For more information on plastic microbeads, view the Society of Conservation Biology’s brief in support of a ban here: http://www.conservationminnesota.org/society-of-conservation-biologys-microbead-statement/

Proposed changes to water rulemaking

We are working to oppose proposed changes that would restrict the ability of state agencies to keep our lakes and rivers clean. Unfortunately, the House Omnibus Environment bill includes a number of provisions that are backward steps in protecting our water. The bill:

  • Suspends recently enacted water quality rules on suspended solids and eutrophication (Sec. 121)
  • Suspends implementation of the state’s wild rice water quality standard (Sec. 123)
  • Inserts politics into rule-making by requiring legislative approval of water quality rules and standards (Sec. 90)
  • Requires additional cost analysis and peer review of proposed water quality standards, despite the fact that the Administrative Procedure Act already requires both cost analysis and peer review (Sections 91 and 120)

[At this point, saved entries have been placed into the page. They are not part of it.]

Source: Rummagene, which extracts columns of genes from supplementary tables. Genes are given as human symbols even where the study used another organism, and not in the table's order.
Column: elife-43302-fig5-data2.xlsx-Figure_5G-Gene
Caption: Dataset for Figure 5G
Genes (123): AHCY, AKR1B1, ALYREF, ANXA1, ARF3, ARF4, ARHGDIA, CACYBP, CCT7, CDK1, CDK2, CHID1, CHMP2B, CKB, CLU, CNN3, CTSD, CTSZ, DCD, DHX15, DNAJC8, DNAJC9, DSG1, DSP, EEF1D, EEF1E1, EEF2, EIF2S3, EIF4B, ENO1, EZR, FKBP1A, FLG2, FLNB, FLYWCH2, FUBP1, GANAB, GAPDH, GGH, GLO1, GSTP1, GTF2F1, HMGB1, HMGB2, HRNR, HSP90AA1, HSP90B1, HSPA4, HSPA5, HYOU1, JUP, KHSRP, KRT1, KRT10, KRT14, KRT16, KRT17, KRT2, KRT5, KRT6A, KRT6B, KRT77, KRT78, KRT9, LDHB, MAGT1, MSN, MTHFD1, NME1, OAT, PAICS, PARK7, PCMT1, PCNP, PDIA4, PDLIM1, PEBP1, PFDN2, PFDN6, PGK1, PHGDH, PKM, PKP1, PLS3, PPIA, PPIB, PQBP1, PRCP, PRDX1, PRDX2, PRDX6, PSMA7, PSPC1, RAN, RPL27, RPS25, RPS27A, RUVBL1, S100A11, SART1, SBSN, SF1, SLC3A2, SMC2, SNRPB, SSB, ST13, STIP1, SUMO2, TAGLN2, TARS1, TKT, TMED2, TMPO, TPI1, TUBB2A, UBA1, UCHL1, VBP1, VCL, YARS1, YWHAE, YWHAQ

Column: elife-43302-fig6-data3.xlsx-Figure_6G-Gene
Caption: Dataset for Figure 6G
Genes (58): AHCY, AKR1B1, ALYREF, ANXA1, ARF3, ARF4, CCT7, CDK1, CHID1, CLU, CTSD, DSP, EEF2, EIF2S3, ENO1, EZR, FLNB, GANAB, GGH, GSTP1, HMGB1, HMGB2, HSP90AA1, HSP90AB1, HYOU1, JUP, KRT10, KRT17, KRT2, LDHB, MSN, MTHFD1, PAICS, PCMT1, PEBP1, PGK1, PHGDH, PKM, PPIA, PPIB, PRCP, PSMA7, RAN, RPL27, RPS25, RPS27A, RUVBL1, SMC2, SNRPB, ST13, TAGLN2, TARS1, TPI1, TUBB2A, UCHL1, YARS1, YWHAE, YWHAQ

Column: elife-43302-fig6-data2.xlsx-Figure_6D_E-Gene_Symbol
Caption: Dataset for Figure 6D and E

These provisions would slow down enforcement of clean water standards by adding a new and expensive layer of legislative review over agency decisions.

Water levels and groundwater impacts

The House Omnibus Environment bill includes a $50,000 one-time appropriation to the DNR for a study of the costs of augmenting water levels in White Bear Lake (Sec. 3, Subd. 3) and changes the membership and structure of the Metro Area Water Supply planning committees (Sec. 115). We are monitoring these proposals.

The bill also restricts the DNR’s ability to regulate water appropriation permits by requiring that the DNR must determine that a permit will have a 20% negative impact on the “normal” levels of surface waters in order limit water withdrawals. (Sec. 88) The DNR opposes this provision and we will be working to remove or modify it so that it does not damage efforts to preserve surface waters.